Can an Executor challenge a Will? In the previous article on this subject, I discussed the ability of an Executor to challenge the very Will for which they have been appointed the Executor when their role it is to uphold and defend the terms of your Will against any challenge.

In this article I want to address what you can do to potentially limit the ability of an Executor to challenge your Will.

It is particularly relevant where you operate a Family Trust. There are over 600,000 Family Trusts in Australia. They have lots going for them when it comes to asset protection and tax minimisation.

If you have one of them, it is important to understand what happens to your Family Trust when you die:

  • Your Family Trust does not die with you.

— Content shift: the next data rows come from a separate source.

Organism: Homo sapiens
Source: UbiBrowser, known E3 ligase substrates

Substrates (7):
- AR (androgen receptor): PMID 19345326
- FOXA1 (forkhead box A1): PMID 30496760
- LIMK1 (LIM domain kinase 1): PMID 17188549
- LIMS1 (LIM zinc finger domain containing 1): PMID 22199232
- MXD1 (MAX dimerization protein 1): PMID 34094667
- NR0B2 (nuclear receptor subfamily 0 group B member 2): PMID 30323630
- TLE3 (TLE family member 3, transcriptional corepressor): PMID 29374067

E3 family: RING
E3 ubiquitin ligase: RNF6 (ring finger protein 6)
   enzyme: 4α-carboxy-ergosta-7,24(24^1)-dien-3β-ol 3-dehydrogenase [Nicotiana benthamiana], encoded by 3βHSD; evidence: PMID 25217510, 28005066, 21902244, 16835224. Note: Using an combined approach of transcript co-expression of the first committed cholesterogenesis enzyme in tomato, i.e. the sterol side chain reductase 2 encoded by SSR2 as probe and proteomics data obtained from tomato fruit, skin and flesh tissue corroborating the transcriptome data, resulted in the identification of gene candidates involved in both cholesterol biosynthesis (plants) and phytosterol biosynthesis (plants). Those tomato gene candidates were used in turn to identify the corresponding homologous gene set in Nicotiana benthamiana.. Following the formation of the first product of the C4-demethylation enzyme complex the following step is carried out by a 3β-hydroxysteroid/C4-decarboxylase (3βHSD). Employing virus induced silencing (VIGS) on the Nicotiana benthamiana 3β-hydroxysteroid/C4-decarboxylase 2 encoded by 3βHSD2 showed a significantly reduction of cholesterol, but also some sterol intermediates of the phytosterol biosynthesis (plants). This result indicates the involvement of the 3βHSD encoded protein in cholesterogenesis acting as (3β,9β)-4α-demethyl-4α-carboxy-9,19-cyclolanost-3-ol 3-dehydrogenase and 4α-carboxy-5α-cholest-7-en-3β-ol 3-dehydrogenase, forming 31-norcycloartanone and lathosterone, respectively. Because of the diminished formation of phytosterol biosynthetic intermediates in 3βHSD silenced Nicotiana benthamiana plants such as campesterol, sitosterol, isofucosterol, and avenasterol it appears that the 3βHSD2 encoded protein may also act in the phytosterol biosynthesis (plants). Previous studies with VIGS silencing the 3βHSD gene in Nicotiana benthamiana had shown an accumulation of 4α-carboxy-4β,14α-dimethyl-9β,19-cyclo-5α-ergost-24(24^1)-en-3β-ol, one of the major substrates for the 3βHSD encoded protein in the phytosterol biosynthetic branch. Taking this under consideration the 3βHSD encoded protein in coordination with a different Nicotiana benthamiana sterol methyl oxidase (SMO1) may also catalyze the conversion of 4α-carboxy-4β,14α-dimethyl-9β,19-cyclo-5α-ergost-24(24^1)-en-3β-ol to cycloeucalenone and with SMO2 the catalysis of episterone from 4α-carboxy-ergosta-7,24(24^1)-dien-3β-ol and avenastenone from 4α-carboxy-stigmasta-7,24(24^1)-dien-3β-ol, respectively. Metabolic profiling of 3βHSD silenced plants indicate, that the Nicotiana benthamiana 3βHSD encoded protein overlaps steroidal pathways, and may act in both cholesterol biosynthesis (plants) and phytosterol biosynthesis (plants).
19. episterone + NADPH + H+ => episterol + NADP+ (EC 1.1.1; RXN-11934)
   enzyme: episterone reductase [Solanum lycopersicum], encoded by SDR; evidence: PMID 25217510, 28005066, 21902244. Note: Using an combined approach of transcript co-expression of the first committed cholesterogenesis enzyme in tomato, i.e. the sterol side chain reductase 2 encoded by SSR2 as probe and proteomics data obtained from tomato fruit, skin and flesh tissue corroborating the transcriptome data, resulted in the identification of gene candidates involved in both cholesterol biosynthesis (plants) and phytosterol biosynthesis (plants). Following the formation of 31-norcycloartanone as the second product of the C4-demethylation enzyme complex the following step is carried out by a 3-oxosteroid reductase/ (SDR). Employing virus induced silencing (VIGS) on the 3-oxosteroid reductase encoded by SDR showed reduced levels of α-tomatine in both leaf and fruit tissues, and a decline in esculeoside B and cholesterol production in ripe fruits and leaves, respectively. However, SDR silencing also reduced some sterol intermediates of the phytosterol biosynthesis (plants) such as campesterol, stigmasterol, sitosterol, and isofucosterol, indicating the involvement of the SDR encoded protein also in the phytosterol biosynthesis (plants) when in a C4-demethylation complex with different sterol methyl oxidases (SMO's). Consequently the SDR encoded protein acts as a 3-oxosteroid reductase in cholesterogenesis by converting 31-norcycloartanone to 31-norcycloartanol (31-norcycloartenone reductase), and lathosterone to lathosterol (lathosterone reductase). In addition, in the biosynthetic pathway of phytosterols, the 3-oxosteroid reductase also catalyzes the conversion of cycloeucalenone to cycloeucalenol (cycloeucalenone reductase), episterone to episterol (episterone reductase) and avenastenone to avenasterol (avenastenone reductase).
20. episterol + dioxygen + 2 ferrocytochrome b5 + 2 H+ => ergosta-5,7,24(28)-trien-3β-ol + 2 H2O + 2 ferricytochrome b5 (EC 1.14.19.20; RXN3O-218)
   enzyme: episterol C-5 desaturase [Chlamydomonas reinhardtii], encoded by ERG3; evidence: PMID 20084111, 22591742. Note: ERG3 (CrERG3 in Chlamydomonas reinhardtii) is a sterol C-5 desaturase that introduces a double bond in the B ring of the sterol backbone. Based on functional complementation of a yeast erg3Δ mutant, CrERG3 was originally believed to act on episterol. However, based on radiotracer experiments in Chlamydomonas reinhardtii it seems more likely that CrERG3 acts on ergost-7-enol and poriferst-7-enol, two intermediate compounds in the algal ergosterol biosynthesis and 7-dehydroporiferasterol biosynthesis pathways. These two compounds are important components of Chlamydomonas cell membranes. The hypothesized differences in the substrate preferences of ScERG3 and CrERG3 may explain the incomplete complementation that was observed, but further experiments will be required to determing the in vivo substrates of CrERG3.
   enzyme: Δ7-sterol-C5-desaturase [Arabidopsis thaliana], encoded by DWF7 (AT3G02580)
21. ergosta-5,7,24(28)-trien-3β-ol + NADPH + H+ => chalinasterol + NADP+ (EC 1.3.1.21; RXN-707)
   enzyme: 5-dehydroepisterol Δ7 reductase [Arabidopsis thaliana], encoded by DWF5 (AT1G50430); evidence: PMID 10758495, 8631902. Note: Mutant Arabidopsis plants with lesions in the DWF5 gene were shown to be deficient in the Δ7 reduction step converting 5-dehydroepisterol to 24-methylenecholesterol. When expressed into yeast, the DWF5 gene was shown to encode a sterol Δ7 reductase which, whilst being highly specific for the Δ7-bond reduction in a Δ5,7 structure, can tolerate a large variety of sterol side chains. It was emphasized that this enzymes lacks any Δ8-, Δ14-, Δ24(25)-, or Δ24(28)-reductase activities. It was also noted that the yeast strains encoding DWF5 were highly resistant to the antifungal polyene drug nystatin (up to 80 μg/ml compared to 2 μg/ml for the parental strain).
22. chalinasterol + NADPH + H+ => 24-epi-campesterol + NADP+ (EC 1.3.1.71; RXN-22207)
   no enzyme is linked to this step in the database
Category: Uroporphyrinogen decarboxylase deficiency
Organism: Homo sapiens
Source: DisGeNet, disease

Members (2):
1. HFE, UROD
Abbreviated biosynthetic sterol pathway and composition in T
Microbial Sterolomics as a Chemical Biology Tool. Brad A. Haubrich. Molecules. 2018 Nov;23(11):2768. PMC6278499, F7

Abbreviated biosynthetic sterol pathway and composition in T. brucei. In T. brucei, C4 is demethylated before C14, contrary to mammalian and fungal pathways (cf. ). Values are percentage sterol composition reported by Zhou et al. []. Dietary cholesterol 1 accounted for 20.0 %, and other components were 16 (0.1%), 30 (1.0%), 48 (1.0%), 57 (8.0%), and others (0.2%). 24,24-Dimethylcholesta-5,7,25(27)-trienol and 86 and protothecasterol 87 were not detected in this composition, but have been reported in subsequent studies [,], respectively.
N-acyl-2-dehydroaromatic-amino-acid cyclase / N-acyl-aromatic-amino-acid desaturase
KEGG ortholog K29149
Symbol: trzS
EC: 6.1.3.2, 1.3.3.19
Relations of Homo sapiens TGFBR2 in PhosphoSitePlus, through Pathway Commons

TGFBR2 changes the state of TGFBR1 [PMID 7774578, 7878020, 8047140, 8947046, 9722540, 11752591 and 7 more].
TGFBR2 controls phosphorylation of ENG [PMID 12015308, 16785228]; TGFBR1 [PMID 7774578, 7878020, 8047140, 9722540, 11752591, 11994497 and 4 more]; USP2 [PMID 29490279].
TGFBR2 has its phosphorylation controlled by SRC [PMID 16859511, 17440088, 18174260, 24983314].
(17) SYK is a substrate for JAK1
Inputs: IL2:IL2R trimer:p-JAK1:JAK3:SYK [plasma membrane] + ATP [cytosol]
Outputs: ADP [cytosol] + IL2:IL2R trimer:p-JAK1:JAK3:p-SYK [plasma membrane]
Enzyme or catalyst: IL2:IL2R trimer:p-JAK1:JAK3:SYK [plasma membrane], protein tyrosine kinase activity (active unit: p-JAK1 {O4'-phospho-L-tyrosine}) (EC 2.7.10.2)
Studies have shown that coexpression of Syk with catalytically active Jak1 results in Syk phosphorylation whereas coexpression of Syk with catalytically active Jak3 does not, suggesting that IL-2 driven phosphorylation of Syk is driven by Jak1 (Zhou et al. 2000).
Where:
  IL2:IL2R trimer:p-JAK1:JAK3:p-SYK = complex of IL2:IL2R trimer:p-JAK1:JAK3, p-Y-SYK
  p-Y-SYK: with O4'-phospho-L-tyrosine
Evidence (PubMed): 10825200

(18) PTK2B binds JAK3
Inputs: JAK3 + PTK2B
Outputs: JAK3:PYK2
Location: cytosol
The proline-rich tyrosine kinase 2 (PYK2) is a nonreceptor protein tyrosine kinase that is structurally related to FAK and thought to be important for leukocyte activation (Ostergaard & Lysechko 2005).
Coimmunoprecipitation experiments have demonstrated a physical association of Jak3 and Pyk2. A dominant interfering mutant of Pyk2 inhibited IL-2-induced cell proliferation without affecting Stat5 activation. Collectively, these results suggest that Pyk2 is a component of the Jak-mediated IL-2 signaling pathway, but a role has not been firmly established.
Where:
  JAK3:PYK2 = complex of JAK3, PTK2B
Evidence (PubMed): 15888917, 9512511
Next: step 19

(19) PTK2B is phosphorylated
Inputs: JAK3:PYK2
Outputs: JAK3:p-PYK2
Location: cytosol
The proline rich tyrosine kinase 2 (PYK2) is a nonreceptor protein tyrosine kinase that is structurally related to FAK and thought to be important for leukocyte activation (Ostergaard & Lysechko, 2005). PYK2 tyrosine phosphorlation is known to occur downstream of IL-2 stimulation in human peripheral T lymphocytes. This phosphorylation can be prevented by blocking IL-2 mediated JAK activity. Although the function of Pyk2 within the IL-2 signaling pathways remains uncertain, a dominant negative mutant of Pyk2 inhibited IL-2-induced cell proliferation without affecting Stat5 activation which suggests that Pyk2 does indeed influence IL-2 driven immune cell responses.
Where:
  JAK3:p-PYK2 = complex of p-Y-PTK2B, JAK3
  p-Y-PTK2B: with O4'-phospho-L-tyrosine
Evidence (PubMed): 19207108, 15888917, 9512511

Participating genes (12): IL2, IL2RA, IL2RB, IL2RG, JAK1, JAK3, LCK, PTK2B, SHC1, STAT5A, STAT5B, SYK

Name of the pathway: Interleukin-2 signaling
Reactome R-HSA-9020558; GO: interleukin-2-mediated signaling pathway (GO:0038110)

Parent pathway: Interleukin-2 family signaling
Organism: Bacillus subtilis 168
Source: DBTBS 4.1
Positions: relative to the transcription start

Repressed targets (3):
Operon yjbCD
  - yjbD: site GATACTGTTCACACTTACTTTTTTATAGTATAATACCTGTAAAGATTCCT at -40:+10, Leelakriangsak M, et al. (2007): FT
Operon yfiDE
  - yfiD: SigA promoter, site AAAATGTAACAAAATTACTTGACGTAAACAAGTTATGTATATATACTAGCTTACATTAAGTAAGTGATA at -54:+14, Chi BK, et al (2010): FT DB HM
  - yfiE

Regulon: YodB regulon
None
Factor type: MarR/DUF24-type repressor
Relations of Homo sapiens DDX25 in PhosphoSitePlus, through Pathway Commons

DDX25 has its phosphorylation controlled by PRKACA [PMID 31040297].
Organism: Arabidopsis thaliana
Source: PlantGSEA

Genes (76):
ABCC2, APK2B, AT1G01490, AT1G11785, AT1G13650, AT1G13880, AT1G19660, AT1G28600, AT1G50670, AT1G63880, AT1G66510, AT1G73600, AT1G75180, AT2G24550, AT2G43320, AT2G44770, AT2G46550, AT3G01210, AT3G13340, AT3G17430, AT3G21390, AT3G43230, AT3G49720, AT3G55240, AT3G62220,
AT4G01960, AT4G03260, AT4G12790, AT4G23860, AT5G06750, AT5G08760, AT5G10920, AT5G19070, AT5G22280, AT5G44580, AT5G47710, AT5G49215, AT5G49530, AT5G53486, AT5G59480, AT5G62130, AT5G66810, ATCOAE, ATSK12, bHLH34, BXL1, CA1, CNGC1, CYSB, DiT1,
EBS1, EDD1, EDL2, eIF6A, emb1381, FLK, FMO, G3Pp1, GR1, HOL2, KAC2, KAT5, MBD02, MED19A, OXS3, PGL1, PGM3, PSY, RHF1A, SEC5A, TRB1, TRB2, UBC22, VIM2, VOZ1,
XGD1

Gene list: LAUBINGER_SE-1_CBP-MUTANT/WT_UP
Up-regulated in se-1 and at least one of the two cbp mutants relative to WT (TableS2 PubmedID:18550839)
Collection: Literature
Organism: Moraxellaceae
Source: RegPrecise 3
Regulator type: Transcription factor
Regulation mode: activator (repressor)
Genomes: Acinetobacter sp. ADP1 (2 genes); Acinetobacter baumannii AB0057 (2 genes)
Most common sites: ACCTCAAGTTAACTTGAGCT, ACCTCAACTTAAGTTGAGGT

Regulated gene orthologs, most conserved first:
- PF01042 (Endoribonuclease L-PSP): 2 of 2 genomes (ACIAD3083, AB57_0668)
- PF07690 (Permease of the major facilitator superfamily): 2 of 2 genomes (ACIAD3084, AB57_0667)

Regulog: SoxR - Moraxellaceae
Biological process: Superoxide stress response
Effector: Paraquat
Regulator family: MerR
- [bisphenol A co-treated with Fulvestrant] results in decreased methylation of KRTAP19-2 gene (PMID 31601247)
- [bisphenol A co-treated with Fulvestrant] results in decreased methylation of KRTAP20-2 gene (PMID 31601247)
- [bisphenol A co-treated with Fulvestrant] results in increased methylation of KRTAP20-3 gene (PMID 31601247)
- [bisphenol A co-treated with Fulvestrant] results in decreased methylation of KRTAP22-1 gene (PMID 31601247)
- [bisphenol A co-treated with Fulvestrant] results in decreased methylation of KRTAP3-1 gene (PMID 31601247)
- [bisphenol A co-treated with Fulvestrant] results in increased methylation of KTN1-AS1 gene (PMID 31601247)
- [bisphenol A co-treated with Fulvestrant] results in increased methylation of KYAT3 gene (PMID 31601247)
- [bisphenol A co-treated with Fulvestrant] results in increased methylation of L3MBTL1 gene (PMID 31601247)
- [bisphenol A co-treated with Fulvestrant] affects the methylation of L3MBTL4 gene (PMID 31601247)
- [bisphenol A co-treated with Fulvestrant] results in increased methylation of LAIR1 gene (PMID 31601247)
- [bisphenol A co-treated with Fulvestrant] results in increased methylation of LAMA3 gene (PMID 31601247)
- [bisphenol A co-treated with Fulvestrant] results in increased methylation of LAMA4 gene (PMID 31601247)
- [bisphenol A co-treated with Fulvestrant] results in increased methylation of LAMA5 gene (PMID 31601247)
- [bisphenol A co-treated with Fulvestrant] results in increased methylation of LAMB1 gene (PMID 31601247)
- [bisphenol A co-treated with Fulvestrant] results in decreased methylation of LAMC2 gene (PMID 31601247)
- [bisphenol A co-treated with Fulvestrant] results in increased methylation of LAMC3 gene (PMID 31601247)
- [bisphenol A co-treated with Fulvestrant] results in increased methylation of LAMP2 gene (PMID 31601247)
- [ginger extract results in increased abundance of Oils, Volatile] inhibits the reaction [bisphenol A results in decreased expression of LAMTOR2 protein] (PMID 33376534)
- [bisphenol A co-treated with Fulvestrant] results in increased methylation of LARGE1 gene (PMID 31601247)
- [bisphenol A co-treated with Fulvestrant] results in increased methylation of LASP1 gene (PMID 31601247)
- [bisphenol A co-treated with Fulvestrant] results in decreased methylation of LBP gene (PMID 31601247)
- [bisphenol A co-treated with Fulvestrant] results in increased methylation of LBR gene (PMID 31601247)
- [bisphenol A co-treated with Fulvestrant] results in increased methylation of LCA5L gene (PMID 31601247)
- [bisphenol A co-treated with Fulvestrant] results in decreased methylation of LCAT gene (PMID 31601247)
- [bisphenol A co-treated with Fulvestrant] results in decreased methylation of LCE3D gene (PMID 31601247)
- [bisphenol A co-treated with Fulvestrant] results in decreased methylation of LCMT1 gene (PMID 31601247)
- [bisphenol A co-treated with Fulvestrant] results in decreased methylation of LCN1 gene (PMID 31601247)
- [bisphenol A co-treated with Fulvestrant] results in increased methylation of LDAH gene (PMID 31601247)
- [bisphenol A co-treated with Fulvestrant] results in increased methylation of LDB2 gene (PMID 31601247)
- [bisphenol A co-treated with Fulvestrant] results in increased methylation of LDB3 gene (PMID 31601247)
- [bisphenol A co-treated with 1,3-bis(4-hydroxyphenyl)-4-methyl-5-(4-(2-piperidinylethoxy)phenol)-1H-pyrazole] results in decreased expression of LDHA mRNA (PMID 37080528)
- [ginger extract results in increased abundance of Oils, Volatile] inhibits the reaction [bisphenol A results in decreased expression of LDLRAP1 protein] (PMID 33376534)
- [bisphenol A co-treated with Fulvestrant] results in increased methylation of LETM2 gene (PMID 31601247)
- [ginger extract results in increased abundance of Oils, Volatile] inhibits the reaction [bisphenol A results in increased expression of LETMD1 protein] (PMID 33376534)
- [bisphenol A co-treated with Fulvestrant] results in decreased methylation of LETR1 gene (PMID 31601247)
- [bisphenol A co-treated with Fulvestrant] results in increased methylation of LFNG gene (PMID 31601247)
- [bisphenol A co-treated with Fulvestrant] results in increased methylation of LGALS12 gene (PMID 31601247)
- bisphenol A inhibits the reaction [[Gonadotropins, Equine co-treated with Chorionic Gonadotropin] results in increased expression of LHCGR mRNA] (PMID 28648634)
[Hayashi 2007] Hayashi, H.; Fujimaki, C.; Inoue, K.; Suzuki, T.; Itoh, K. Genetic polymorphism of C452T (T127I) in human gamma-glutamyl hydrolase in a Japanese population (2007), Biol. Pharm. Bull., 30, 839-841.
[Chunhachart 2006] Chunhachart, O.; Itoh, T.; Sukchotiratana, M.; Tanimoto, H.; Tahara, Y. Characterization of gamma-glutamyl hydrolase produced by Bacillus sp. isolated from Thai Thua-nao (2006), Biosci. Biotechnol. Biochem., 70, 2779-2782.
[Kawakami 2008] Kawakami, K.; Ooyama, A.; Ruszkiewicz, A.; Jin, M.; Watanabe, G.; Moore, J.; Oka, T.; Iacopetta, B.; Minamoto, T. Low expression of gamma-glutamyl hydrolase mRNA in primary colorectal cancer with the CpG island methylator phenotype (2008), Br. J. Cancer, 98, 1555-1561.
[Schneider 2006] Schneider, E.; Ryan, T.J. Gamma-glutamyl hydrolase and drug resistance (2006), Clin. Chim. Acta, 374, 25-32.
[Chen 2007] Chen, L.; Eitenmiller, R.R. Optimization of the trienzyme extraction for the microbiological assay of folate in vegetables (2007), J. Agric. Food Chem., 55, 3884-3888.
[Shafizadeh 2007] Shafizadeh, T.B.; Halsted, C.H. gamma-Glutamyl hydrolase, not glutamate carboxypeptidase II, hydrolyzes dietary folate in rat small intestine (2007), J. Nutr., 137, 1149-1153.
[Kao 2009] Kao, T.T.; Chang, W.N.; Wu, H.L.; Shi, G.Y.; Fu, T.F. Recombinant zebrafish gamma-glutamyl hydrolase exhibits properties and catalytic activities comparable with those of mammalian enzyme (2009), Drug Metab. Dispos., 37, 302-309.
[Akhtar 2008] Akhtar, T.A.; McQuinn, R.P.; Naponelli, V.; Gregory, J.F.; Giovannoni, J.J.; Hanson, A.D. Tomato gamma-glutamylhydrolases: expression, characterization, and evidence for heterodimer formation (2008), Plant Physiol., 148, 775-785.
[Castellano 2010] Castellano, I.; Merlino, A.; Rossi, M.; La Cara, F. Biochemical and structural properties of gamma-glutamyl transpeptidase from Geobacillus thermodenitrificans: An enzyme specialized in hydrolase activity (2010), Biochimie, 92, 464-474.
[Pollard 2009] Pollard, C.; Nitz, M.; Baras, A.; Williams, P.; Moskaluk, C.; Theodorescu, D. Genoproteomic mining of urothelial cancer suggests {gamma}-glutamyl hydrolase and diazepam-binding inhibitor as putative urinary markers of outcome after chemotherapy (2009), Am. J. Pathol., 175, 1824-1830.
[Sadahiro 2010] Sadahiro, S.; Suzuki, T.; Maeda, Y.; Tanaka, A.; Ogoshi, K.; Kamijo, A.; Murayama, C.; Tsukioka, S.; Sakamoto, E.; Fukui, Y.; Oka, T. Molecular determinants of folate levels after leucovorin administration in colorectal cancer (2010), Cancer Chemother. Pharmacol., 65, 735-742.
[Organista-Nava 2010] Organista-Nava, J.; Gomez-Gomez, Y.; Saavedra-Herrera, M.V.; Rivera-Ramirez, A.B.; Teran-Porcayo, M.A.; Alarcon-Romero, L.d.e.l..C.; Illades-Aguiar, B.; Leyva-Vazquez, M.A. Polymorphisms of the gamma-glutamyl hydrolase gene and risk of relapse to acute lymphoblastic leukemia in Mexico (2010), Leuk. Res., 34, 728-732.
[Tsirulnikov 2012] Tsirulnikov, K.; Abuladze, N.; Bragin, A.; Faull, K.; Cascio, D.; Damoiseaux, R.; Schibler, M.J.; Pushkin, A. Inhibition of aminoacylase 3 protects rat brain cortex neuronal cells from the toxicity of 4-hydroxy-2-nonenal mercapturate and 4-hydroxy-2-nonenal (2012), Toxicol. Appl. Pharmacol., 263, 303-314.
[Kim 2013] Kim, S.E.; Cole, P.D.; Cho, R.C.; Ly, A.; Ishiguro, L.; Sohn, K.J.; Croxford, R.; Kamen, B.A.; Kim, Y.I. gamma-Glutamyl hydrolase modulation and folate influence chemosensitivity of cancer cells to 5-fluorouracil and methotrexate (2013), Br. J. Cancer, 109, 2175-2188.
[Kim 2015] Kim, S.E.; Hinoue, T.; Kim, M.S.; Sohn, K.J.; Cho, R.C.; Cole, P.D.; Weisenberger, D.J.; Laird, P.W.; Kim, Y.I. gamma-Glutamyl hydrolase modulation significantly influences global and gene-specific DNA methylation and gene expression in human colon and breast cancer cells (2015), Genes Nutr., 10, 444.
[Chuankhayan 2013] Chuankhayan, P.; Kao, T.T.; Lin, C.C.; Guan, H.H.; Nakagawa, A.; Fu, T.F.; Chen, C.J. Structural insights into the hydrolysis and polymorphism of methotrexate polyglutamate by zebrafish gamma-glutamyl hydrolase (2013), J. Med. Chem., 56, 7625-7635.
[Fujimoto 2012] Fujimoto, Z.; Kimura, K. Crystal structure of bacteriophage phiNIT1 zinc peptidase PghP that hydrolyzes gamma-glutamyl linkage of bacterial poly-gamma-glutamate (2012), Proteins Struct. Funct. Bioinform., 80, 722-732.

It carries on and can last for up to 80 years after you created it
  • Many Family Trusts have significant assets but you cannot pass them on to anyone in your Will
  • The most significant issue for you however, is who will control that Family Trust after you die
  • On the surface, it is the Trustee who normally controls the daily operations of the Family Trust but, in reality, it is the little known person usually called the Appointor – the person who can hire and fire the Trustee of the Family Trust. They are the real controller of the Family Trust and most Family Trusts have an Appointor
  • As the Appointor, almost invariably, is the mum or dad in the family, what happens when that mum or dad dies?
  • Most Family Trust deeds say that the Executor of the persons Will becomes the new Appointor of the Family Trust
  • That makes the position of Executor in your Will a crucial appointment because, in reality, not only are they the Executor of your Will but, because of that position, they also become the Appointer or controller of your Family Trust
  • They can then change the Trustee, appoint themselves as Trustee and distribute all the assets of the Trust to themselves if they are a beneficiary as they usually are
  • Trust me – it has happened

In the context of an Executor challenging your Will, you might be able to see where this story is going. If an Executor of your Will is considering a challenge to your Will, if they got some good legal advice, they could have some significant second thoughts when they realise that:

  • To challenge your Will, would normally require them to resign as an Executor
  • If they did so, they would no longer be the Appointor or controller of your Family Trust.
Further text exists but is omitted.